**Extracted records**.
__________________________________________________
Organism: Mus musculus
Source: Mouse Genome Informatics, Mammalian Phenotype annotations of single-gene genotypes

Genes whose perturbation gives this phenotype (34):
- Ak4 (adenylate kinase 4): Ak4<em1(IMPC)Kmpc>/Ak4<em1(IMPC)Kmpc>
- Ca2 (carbonic anhydrase 2): Car2<n>/Car2<n> PMID:16217040
- Cadps2 (Ca2+-dependent activator protein for secretion 2): Cadps2<em1(IMPC)Rbrc>/Cadps2<em1(IMPC)Rbrc>
- Cdkn1c (cyclin dependent kinase inhibitor 1C): Cdkn1c<tm1Bbd>/Cdkn1c<tm1Bbd> PMID:9136926
- Dennd5b (DENN domain containing 5B): Dennd5b<em1Smgo>/Dennd5b<em1Smgo> PMID:30837651
- Epcam (epithelial cell adhesion molecule): Epcam<tm1.2Msiv>/Epcam<tm1.2Msiv> PMID:24337010
- Fads6 (fatty acid desaturase domain family, member 6): Fads6<tm1b(EUCOMM)Wtsi>/Fads6<tm1b(EUCOMM)Wtsi>
- Fam227b (family with sequence similarity 227, member B): Fam227b<em1(IMPC)Ccpcz>/Fam227b<em1(IMPC)Ccpcz>
- Fbxl3 (F-box and leucine-rich repeat protein 3): Fbxl3<em1(IMPC)Ccpcz>/Fbxl3<em1(IMPC)Ccpcz>
- Fdx2 (ferredoxin 2): Fdx2<em1(IMPC)Rbrc>/Fdx2<em1(IMPC)Rbrc>
- Ihh (Indian hedgehog): Ihh<tm1Amc>/Ihh<tm1Amc> PMID:10821773
- Il2ra (interleukin 2 receptor, alpha chain): Il2ra<tm1b(EUCOMM)Wtsi>/Il2ra<tm1b(EUCOMM)Wtsi>
- Ireb2 (iron responsive element binding protein 2): Ireb2<tm1.2Mwh>/Ireb2<tm1.2Mwh> PMID:16283625
- Kif16b (kinesin family member 16B): Kif16b<em1(IMPC)Ccpcz>/Kif16b<em1(IMPC)Ccpcz>
- Kl (klotho): Kl<m1Anu>/Kl<m1Anu>
- Ldaf1 (lipid droplet assembly factor 1): Ldaf1<em1(IMPC)Kmpc>/Ldaf1<em1(IMPC)Kmpc>
- Lipa (lipase A, lysosomal acid type): Lipa<tm1Hodu>/Lipa<tm1Hodu> PMID:11290820
- Man2c1 (mannosidase, alpha, class 2C, member 1): Man2c1<tm1.1Tbec>/Man2c1<tm1.1Tbec> PMID:24550399
- Manba (mannosidase, beta A, lysosomal): Manba<tm1Khf>/Manba<tm1Khf> PMID:16377659
- Mnx1 (motor neuron and pancreas homeobox 1): Mnx1<tm1Tmj>/Mnx1<tm1Tmj> PMID:10471501
- Nkx2-3 (NK2 homeobox 3): Nkx2-3<tm1Rph>/Nkx2-3<tm1Rph> PMID:10926756
- Pdx1 (pancreatic and duodenal homeobox 1): Pdx1<tm1Cvw>/Pdx1<tm1Cvw> PMID:8631275; Pdx1<tm2Cvw>/Pdx1<tm2Cvw> PMID:8631275
- Pitx2 (paired-like homeodomain transcription factor 2): Pitx2<tm1Hmd>/Pitx2<tm1Hmd> PMID:16835440
- Pramel12 (PRAME like 12): Pramel12<em1(IMPC)Mbp>/Pramel12<em1(IMPC)Mbp>
- Prkg1 (protein kinase, cGMP-dependent, type I): Prkg1<tm1b(KOMP)Wtsi>/Prkg1<tm1b(KOMP)Wtsi>
- Rbm22 (RNA binding motif protein 22): Rbm22<em1(IMPC)Mbp>/Rbm22<+>
- Runx1t1 (RUNX1 translocation partner 1): Runx1t1<tm1Fc>/Runx1t1<tm1Fc> PMID:11463846
- Shh (sonic hedgehog signaling molecule): Shh<tm1Amc>/Shh<tm1Amc> PMID:10821773
- Slc12a5 (solute carrier family 12, member 5): Slc12a5<em1(IMPC)Mbp>/Slc12a5<+>
- Smad4 (SMAD family member 4): Smad4<m4Mag>/Smad4<+> PMID:16518688
- Spink1 (serine peptidase inhibitor, Kazal type 1): Spink1<tm1Kymm>/Spink1<tm1Kymm> PMID:16083722
- Stpg4 (sperm tail PG rich repeat containing 4): Stpg4<em1(IMPC)Rbrc>/Stpg4<em1(IMPC)Rbrc>
- Tmem248 (transmembrane protein 248): Tmem248<tm1.1(KOMP)Vlcg>/Tmem248<tm1.1(KOMP)Vlcg>
- Vamp4 (vesicle-associated membrane protein 4): Vamp4<em1(IMPC)Ccpcz>/Vamp4<em1(IMPC)Ccpcz>

Further genes annotated to more specific terms (13):
Ap1m2, Ca9, Celsr3, Cldn15, Clmp, Gatm, Gdnf, Nos1, Plg, Psph, Slc29a3, Smtn, Stk11

Phenotype: abnormal duodenum morphology
any structural anomaly of the first division of the small intestine that extends from the pyloris to the junction with the jejunum
Identifier: MP:0003271
Parent terms: is a abnormal small intestine morphology
Child terms with annotated genes: duodenal lesions (1); duodenal ulcer (1); duodenum polyps (3); distended duodenum (4); enlarged duodenum (5); abnormal duodenum crypts of Lieberkuhn morphology (2); abnormal duodenal goblet cell morphology (1); abnormal duodenum topology (2)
__________________________________________________
**Work required**. Which lines above carry the string "molecule"? Copy those lines.

**Result**.
- Epcam (epithelial cell adhesion molecule): Epcam<tm1.2Msiv>/Epcam<tm1.2Msiv> PMID:24337010
- Shh (sonic hedgehog signaling molecule): Shh<tm1Amc>/Shh<tm1Amc> PMID:10821773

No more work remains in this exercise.